Children of Men Quotes

Theodore Faron : [ as the building they're in is being attacked ] How is she?
Kee : Annoyed!

Movie: Children of Men
Soldier : Cease fire! Cease fire!

Movie: Children of Men
Julian Taylor : You're smoking?
Theodore Faron : Yeah; it's not working.

Movie: Children of Men
Kee : Froley.
Theodore Faron : Froley.
Kee : Name my baby Froley.
Theodore Faron : It's the first baby in 18 years. You can't call it Froley.
Kee : Says who?

Movie: Children of Men
Kee : I want to call her Bazouka.
Theodore Faron : Bazouka?
Kee : You don't like it?
Theodore Faron : I was getting used to Froley.

Movie: Children of Men
Kee : Dylan. I'll call my baby Dylan. It's a girl's name, too.

Movie: Children of Men
Theodore Faron : Oh yeah, there you go, that's what you always do when it gets tough, you walk away.
Julian Taylor : This is our stop.

Movie: Children of Men
Theodore Faron : You Ok?
Kee : Yeah, You?
Theodore Faron : Yeah... What a day.

Movie: Children of Men
Kee : [ giving birth ] Fuck! Theo, I can't fucking do it!
Theodore Faron : Yes, you fucking can!

Movie: Children of Men
Jasper : I'm glad you don't take cream or sugar Amigo, losing you and Baby Diego in the same day... would be too hard to bare.
Theodore Faron : Well that was even worse, everybody crying. I mean... Baby Diego? Come on, the guy was a wanker!
Jasper : Yeah, but he was the -youngest- wanker on Earth!

Movie: Children of Men
Patric : This never fucking happened, so don't go telling tales 'cause we'll be watching you. At work, when you sleep, when you have a piss, we'll be watching. All the *fucking* time.
Theodore Faron : Jeez, your breath stinks.
Patric : No, it doesn't.
Theodore Faron : Yes, it does.

Movie: Children of Men
Jasper : So, the Human Project is havin' this dinner and all the wisest men in the world are there...
Theodore Faron : [ scoffing ] Human Project, why do people believe this crap? You know even if these people existed with these facilities in these secret locations, fuck me, that's strong!
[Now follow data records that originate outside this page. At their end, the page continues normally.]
8-amino-7-oxononanoate biosynthesis I in Minicystis rosea
Subsystem of Minicystis-rosea (paromita98/RECONSTRUCTION-OF-GENOME-SCALE-METABOLIC-MODEL), a genome-scale metabolic model of Minicystis rosea. It holds 57 reactions and 15 genes.

reaction | equation | compartment | EC | gene rule | PMID
rxn02297_c0: 6-Carboxyhexanoyl-CoA:L-alanine C-carboxyhexanoyltransferase (decarboxylating) | H+ + L-Alanine + Pimeloyl-CoA → CO2 + CoA + 8-Amino-7-oxononanoate | cytosol | 2.3.1.47 | NZ_CP016211_1_10564259_10565338 or NZ_CP016211_1_6216161_6215067 or NZ_CP016211_1_9477640_9476519 | -
rxn05324_c0: Dodecanoyl-[acyl-carrier protein]:malonyl-CoA C-acyltransferase(decarboxylating, oxoacyl- and enoyl-reducing) | H+ + NADH + (2E)-Dodecenoyl-[acp] → NAD + Dodecanoyl-ACP | cytosol | 2.3.1.86 | NZ_CP016211_1_13304001_13305551 or NZ_CP016211_1_13551650_13550145 or NZ_CP016211_1_3178756_3177104 or NZ_CP016211_1_5282130_5280631 or NZ_CP016211_1_8035431_8036960 or NZ_CP016211_1_8438867_8440465 or NZ_CP016211_1_9373393_9375018 | -
rxn05345_c0: dodecanoyl-[acyl-carrier-protein]:malonyl-[acyl-carrier-protein] C-acyltransferase (decarboxylating) | H+ + Dodecanoyl-ACP + Malonyl-acyl-carrierprotein- → CO2 + 3-oxotetradecanoyl-acp + ACP | cytosol | 2.3.1.86 | NZ_CP016211_1_13304001_13305551 or NZ_CP016211_1_13551650_13550145 or NZ_CP016211_1_13983376_13982402 or NZ_CP016211_1_3178756_3177104 or NZ_CP016211_1_3443720_3442746 or NZ_CP016211_1_5282130_5280631 or NZ_CP016211_1_5654920_5653655 or NZ_CP016211_1_5961538_5960567 or NZ_CP016211_1_8035431_8036960 or NZ_CP016211_1_8438867_8440465 or NZ_CP016211_1_9373393_9375018 | -
rxn05342_c0: (3R)-3-Hydroxytetradecanoyl-[acyl-carrier-protein]:NADP+ oxidoreductase | NADP + HMA ⇌ H+ + NADPH + 3-oxotetradecanoyl-acp | cytosol | 2.3.1.86 | NZ_CP016211_1_13304001_13305551 or NZ_CP016211_1_13551650_13550145 or NZ_CP016211_1_3178756_3177104 or NZ_CP016211_1_3427563_3426823 or NZ_CP016211_1_5282130_5280631 or NZ_CP016211_1_8035431_8036960 or NZ_CP016211_1_8438867_8440465 or NZ_CP016211_1_9373393_9375018 | -
rxn05329_c0: (3R)-3-Hydroxybutanoyl-[acyl-carrier-protein] hydro-lyase | (R)-3-Hydroxybutanoyl-[acyl-carrier protein] → H2O + But-2-enoyl-[acyl-carrier protein] | cytosol | 4.2.1.59, 4.2.1.58, 4.2.1.60, 4.2.1.61 | - | -
rxn05322_c0: Butyryl-[acyl-carrier protein]:malonyl-CoA C-acyltransferase(decarboxylating, oxoacyl- and enoyl-reducing) | H+ + NADH + But-2-enoyl-[acyl-carrier protein] → NAD + Butyryl-ACP | cytosol | 2.3.1.86 | NZ_CP016211_1_13304001_13305551 or NZ_CP016211_1_13551650_13550145 or NZ_CP016211_1_3178756_3177104 or NZ_CP016211_1_5282130_5280631 or NZ_CP016211_1_8035431_8036960 or NZ_CP016211_1_8438867_8440465 or NZ_CP016211_1_9373393_9375018 | -
rxn05346_c0: butyryl-[acyl-carrier protein]:malonyl-[acyl-carrier-protein] C-acyltransferase (decarboxylating) | H+ + Butyryl-ACP + Malonyl-acyl-carrierprotein- → CO2 + 3-Oxohexanoyl-[acp] + ACP | cytosol | 2.3.1.86 | NZ_CP016211_1_13304001_13305551 or NZ_CP016211_1_13551650_13550145 or NZ_CP016211_1_13983376_13982402 or NZ_CP016211_1_3178756_3177104 or NZ_CP016211_1_3443720_3442746 or NZ_CP016211_1_5282130_5280631 or NZ_CP016211_1_5654920_5653655 or NZ_CP016211_1_5961538_5960567 or NZ_CP016211_1_8035431_8036960 or NZ_CP016211_1_8438867_8440465 or NZ_CP016211_1_9373393_9375018 | -
rxn05337_c0: (3R)-3-Hydroxyhexanoyl-[acyl-carrier-protein]:NADP+ oxidoreductase | NADP + D-3-Hydroxyhexanoyl-[acp] ⇌ H+ + NADPH + 3-Oxohexanoyl-[acp] | cytosol | 2.3.1.86 | NZ_CP016211_1_13304001_13305551 or NZ_CP016211_1_13551650_13550145 or NZ_CP016211_1_3178756_3177104 or NZ_CP016211_1_3427563_3426823 or NZ_CP016211_1_5282130_5280631 or NZ_CP016211_1_8035431_8036960 or NZ_CP016211_1_8438867_8440465 or NZ_CP016211_1_9373393_9375018 | -
rxn07981_c0: 3-hydroxyacyl-[acyl-carrier-protein] dehydratase (n-C4:0) | (R)-3-Hydroxyacyl-[acyl-carrier protein] ⇌ H2O + But-2-enoyl-[acyl-carrier protein] | cytosol | 4.2.1.59, 4.2.1.58, 4.2.1.60, 4.2.1.61 | - | -
rxn05330_c0: (3R)-3-Hydroxybutanoyl-[acyl-carrier-protein] hydro-lyase | D-3-Hydroxyhexanoyl-[acp] ⇌ H2O + (2E)-Hexenoyl-[acp] | cytosol | 2.3.1.86 | NZ_CP016211_1_13304001_13305551 or NZ_CP016211_1_13551650_13550145 or NZ_CP016211_1_3178756_3177104 or NZ_CP016211_1_5282130_5280631 or NZ_CP016211_1_8035431_8036960 or NZ_CP016211_1_8438867_8440465 or NZ_CP016211_1_9373393_9375018 | -
rxn05326_c0: Hexanoyl-[acyl-carrier protein]:malonyl-CoA C-acyltransferase(decarboxylating, oxoacyl- and enoyl-reducing) | H+ + NADH + (2E)-Hexenoyl-[acp] → NAD + Hexanoyl-ACP | cytosol | 2.3.1.86 | NZ_CP016211_1_13304001_13305551 or NZ_CP016211_1_13551650_13550145 or NZ_CP016211_1_3178756_3177104 or NZ_CP016211_1_5282130_5280631 or NZ_CP016211_1_8035431_8036960 or NZ_CP016211_1_8438867_8440465 or NZ_CP016211_1_9373393_9375018 | -
rxn05350_c0: hexanoyl-[acyl-carrier protein]:malonyl-[acyl-carrier-protein] C-acyltransferase (decarboxylating) | H+ + Hexanoyl-ACP + Malonyl-acyl-carrierprotein- → CO2 + 3-oxooctanoyl-acp + ACP | cytosol | 2.3.1.86 | NZ_CP016211_1_13304001_13305551 or NZ_CP016211_1_13551650_13550145 or NZ_CP016211_1_13983376_13982402 or NZ_CP016211_1_3178756_3177104 or NZ_CP016211_1_3443720_3442746 or NZ_CP016211_1_5282130_5280631 or NZ_CP016211_1_5654920_5653655 or NZ_CP016211_1_5961538_5960567 or NZ_CP016211_1_8035431_8036960 or NZ_CP016211_1_8438867_8440465 or NZ_CP016211_1_9373393_9375018 | -
rxn05341_c0: (3R)-3-Hydroxyoctanoyl-[acyl-carrier-protein]:NADP+ oxidoreductase | NADP + (R)-3-Hydroxyoctanoyl-[acyl-carrier protein] ⇌ H+ + NADPH + 3-oxooctanoyl-acp | cytosol | 2.3.1.86 | NZ_CP016211_1_13304001_13305551 or NZ_CP016211_1_13551650_13550145 or NZ_CP016211_1_3178756_3177104 or NZ_CP016211_1_3427563_3426823 or NZ_CP016211_1_5282130_5280631 or NZ_CP016211_1_8035431_8036960 or NZ_CP016211_1_8438867_8440465 or NZ_CP016211_1_9373393_9375018 | -
rxn05332_c0: (3R)-3-Hydroxypalmitoyl-[acyl-carrier-protein] hydro-lyase | R-3-hydroxypalmitoyl-acyl-carrierprotein- ⇌ H2O + (2E)-Hexadecenoyl-[acp] | cytosol | 2.3.1.86 | NZ_CP016211_1_13304001_13305551 or NZ_CP016211_1_13551650_13550145 or NZ_CP016211_1_3178756_3177104 or NZ_CP016211_1_5282130_5280631 or NZ_CP016211_1_8035431_8036960 or NZ_CP016211_1_8438867_8440465 or NZ_CP016211_1_9373393_9375018 | -
rxn05328_c0: Hexadecanoyl-[acyl-carrier protein]:malonyl-CoA C-acyltransferase(decarboxylating, oxoacyl- and enoyl-reducing) | H+ + NADH + (2E)-Hexadecenoyl-[acp] → NAD + hexadecanoyl-acp | cytosol | 2.3.1.86 | NZ_CP016211_1_13304001_13305551 or NZ_CP016211_1_13551650_13550145 or NZ_CP016211_1_3178756_3177104 or NZ_CP016211_1_5282130_5280631 or NZ_CP016211_1_8035431_8036960 or NZ_CP016211_1_8438867_8440465 or NZ_CP016211_1_9373393_9375018 | -
rxn08392_c0: trans hexadecenoyl-[acp] reductase | H+ + NADH + (2E)-Hexadecenoyl-[acp] → NAD + Palmitoyl-ACP | cytosol | 1.3.1.9 | - | -
rxn08001_c0: 3-oxoacyl-[acyl-carrier-protein] synthase (n-C18:0) | H+ + Malonyl-acyl-carrierprotein- + Palmitoyl-ACP → CO2 + ACP + 3-Oxooctadecanoyl-[acyl-carrier protein] | cytosol | 2.3.1.179, 2.3.1.41 | NZ_CP016211_1_5654920_5653655 | -
rxn07992_c0: 3-oxoacyl-[acyl-carrier-protein] reductase (n-C18:0) | H+ + NADPH + 3-Oxooctadecanoyl-[acyl-carrier protein] ⇌ NADP + R-3-Hydroxyoctadecanoyl-acyl-carrierprotein- | cytosol | 1.1.1.100 | NZ_CP016211_1_3427563_3426823 | -
rxn07979_c0: 3-hydroxyacyl-[acyl-carrier-protein] dehydratase (n-C18:0) | R-3-Hydroxyoctadecanoyl-acyl-carrierprotein- → H2O + trans-octadec-2-enoyl-[acyl-carrier protein] | cytosol | 4.2.1.59, 4.2.1.58, 4.2.1.60, 4.2.1.61 | - | -
rxn05334_c0: (3R)-3-Hydroxybutanoyl-[acyl-carrier-protein] hydro-lyase | (R)-3-Hydroxyoctanoyl-[acyl-carrier protein] → H2O + (2E)-Octenoyl-[acp] | cytosol | 2.3.1.86 | NZ_CP016211_1_13304001_13305551 or NZ_CP016211_1_13551650_13550145 or NZ_CP016211_1_3178756_3177104 or NZ_CP016211_1_5282130_5280631 or NZ_CP016211_1_8035431_8036960 or NZ_CP016211_1_8438867_8440465 or NZ_CP016211_1_9373393_9375018 | -
rxn05325_c0: Octanoyl-[acyl-carrier protein]:malonyl-CoA C-acyltransferase(decarboxylating, oxoacyl- and enoyl-reducing) | H+ + NADH + (2E)-Octenoyl-[acp] → NAD + Octanoyl-ACP | cytosol | 2.3.1.86 | NZ_CP016211_1_13304001_13305551 or NZ_CP016211_1_13551650_13550145 or NZ_CP016211_1_3178756_3177104 or NZ_CP016211_1_5282130_5280631 or NZ_CP016211_1_8035431_8036960 or NZ_CP016211_1_8438867_8440465 or NZ_CP016211_1_9373393_9375018 | -
rxn05343_c0: Octanoyl-[acyl-carrier protein]:malonyl-[acyl-carrier-protein] C-acyltransferase (decarboxylating) | H+ + Octanoyl-ACP + Malonyl-acyl-carrierprotein- → CO2 + 3-oxodecanoyl-acp + ACP | cytosol | 2.3.1.86 | NZ_CP016211_1_13304001_13305551 or NZ_CP016211_1_13551650_13550145 or NZ_CP016211_1_13983376_13982402 or NZ_CP016211_1_3178756_3177104 or NZ_CP016211_1_3443720_3442746 or NZ_CP016211_1_5282130_5280631 or NZ_CP016211_1_5654920_5653655 or NZ_CP016211_1_5961538_5960567 or NZ_CP016211_1_8035431_8036960 or NZ_CP016211_1_8438867_8440465 or NZ_CP016211_1_9373393_9375018 | -
rxn05338_c0: (3R)-3-Hydroxydecanoyl-[acyl-carrier-protein]:NADP+ oxidoreductase | H+ + NADPH + 3-oxodecanoyl-acp → NADP + (R)-3-Hydroxydecanoyl-[acyl-carrier protein] | cytosol | 2.3.1.86 | NZ_CP016211_1_13304001_13305551 or NZ_CP016211_1_13551650_13550145 or NZ_CP016211_1_3178756_3177104 or NZ_CP016211_1_3427563_3426823 or NZ_CP016211_1_5282130_5280631 or NZ_CP016211_1_8035431_8036960 or NZ_CP016211_1_8438867_8440465 or NZ_CP016211_1_9373393_9375018 | -
rxn05333_c0: (3R)-3-Hydroxybutanoyl-[acyl-carrier-protein] hydro-lyase | (R)-3-Hydroxydecanoyl-[acyl-carrier protein] ⇌ H2O + (2E)-Decenoyl-[acp] | cytosol | 2.3.1.86 | NZ_CP016211_1_13304001_13305551 or NZ_CP016211_1_13551650_13550145 or NZ_CP016211_1_3178756_3177104 or NZ_CP016211_1_5282130_5280631 or NZ_CP016211_1_8035431_8036960 or NZ_CP016211_1_8438867_8440465 or NZ_CP016211_1_9373393_9375018 | -
rxn05327_c0: Decanoyl-[acyl-carrier protein]:malonyl-CoA C-acyltransferase(decarboxylating, oxoacyl- and enoyl-reducing) | H+ + NADH + (2E)-Decenoyl-[acp] → NAD + Decanoyl-ACP | cytosol | 2.3.1.86 | NZ_CP016211_1_13304001_13305551 or NZ_CP016211_1_13551650_13550145 or NZ_CP016211_1_3178756_3177104 or NZ_CP016211_1_5282130_5280631 or NZ_CP016211_1_8035431_8036960 or NZ_CP016211_1_8438867_8440465 or NZ_CP016211_1_9373393_9375018 | -
rxn05348_c0: Decanoyl-[acyl-carrier protein]:malonyl-[acyl-carrier-protein] C-acyltransferase (decarboxylating) | H+ + Decanoyl-ACP + Malonyl-acyl-carrierprotein- → CO2 + 3-oxododecanoyl-acp + ACP | cytosol | 2.3.1.86 | NZ_CP016211_1_13304001_13305551 or NZ_CP016211_1_13551650_13550145 or NZ_CP016211_1_13983376_13982402 or NZ_CP016211_1_3178756_3177104 or NZ_CP016211_1_3443720_3442746 or NZ_CP016211_1_5282130_5280631 or NZ_CP016211_1_5654920_5653655 or NZ_CP016211_1_5961538_5960567 or NZ_CP016211_1_8035431_8036960 or NZ_CP016211_1_8438867_8440465 or NZ_CP016211_1_9373393_9375018 | -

Even if they discovered the cure for infertility, doesn't matter! Too late. World went to shit. Know what? It was too late before the infertility thing happened, for fuck's sake.
Jasper : [ taking a puff off the joint ] I was just tryin' to tell a joke, man.
Theodore Faron : Oh, I'm sorry, go on.
Jasper : No, I'm not tellin' it now!
Theodore Faron : No, c'mon Jasper, go on!
Jasper : No, fuck it! I'm not tellin' it to you!
Theodore Faron : C'mon, I'm sorry!
Jasper : Ok, the Human Project gives this great, big dinner for all the scientists and sages in the world. They're tossing around theories about the ultimate mystery: why are all the women infertile? Why can't we make babies anymore? So, some say it's genetic experiments, gamma rays, pollution, same ol', same ol'. So, anyway, in the corner, this Englishman's sitting, he hasn't said a word, he's just tuckin' in his dinner. So, they decide to ask him, they say, "Well, why do you think we can't make babies anymore?" And he looks up at 'em, he's chewin' on this great big wing and he says "I haven't the faintest idea," he said, "but this stork is quite tasty isn't he?"

Movie: Children of Men
Radio Announcer : And now one for all the nostalgics out there. A blast from the past all the way back from 2003, that beautiful time when people refused to accept that the future was just around the corner.

Movie: Children of Men
Theodore Faron : A hundred years from now there won't be one sad fuck to look at any of this. What keeps you going?
Nigel : You know what it is, Theo? I just don't think about it.